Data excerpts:

# GOBP_POSITIVE_REGULATION_OF_PHOSPHOLIPID_METABOLIC_PROCESS

Organism: Homo sapiens
Source: MSigDB 2026.2.Hs, GO biological process

positive regulation of phospholipid metabolic process

Members (19):
CHP1, HTR2A, TAFAZZIN, PLCH2, SPATA18, ACSL3, HTR2C, NR1H4, PRKCD, PITPNM2, FABP3, CAPN2, HTR2B, RAB38, PITPNM1, XBP1, ENPP7, APOC2, DGKH

Exact source: GO:1903727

__AIM OF THE EXERCISE__
Output nothing but the lines from the one that contains "Organism: Homo sapiens" through the final line of the entries above, exactly as they appear.

__OUTPUT OF THE EXERCISE__
Organism: Homo sapiens
Source: MSigDB 2026.2.Hs, GO biological process

positive regulation of phospholipid metabolic process

Members (19):
CHP1, HTR2A, TAFAZZIN, PLCH2, SPATA18, ACSL3, HTR2C, NR1H4, PRKCD, PITPNM2, FABP3, CAPN2, HTR2B, RAB38, PITPNM1, XBP1, ENPP7, APOC2, DGKH

Exact source: GO:1903727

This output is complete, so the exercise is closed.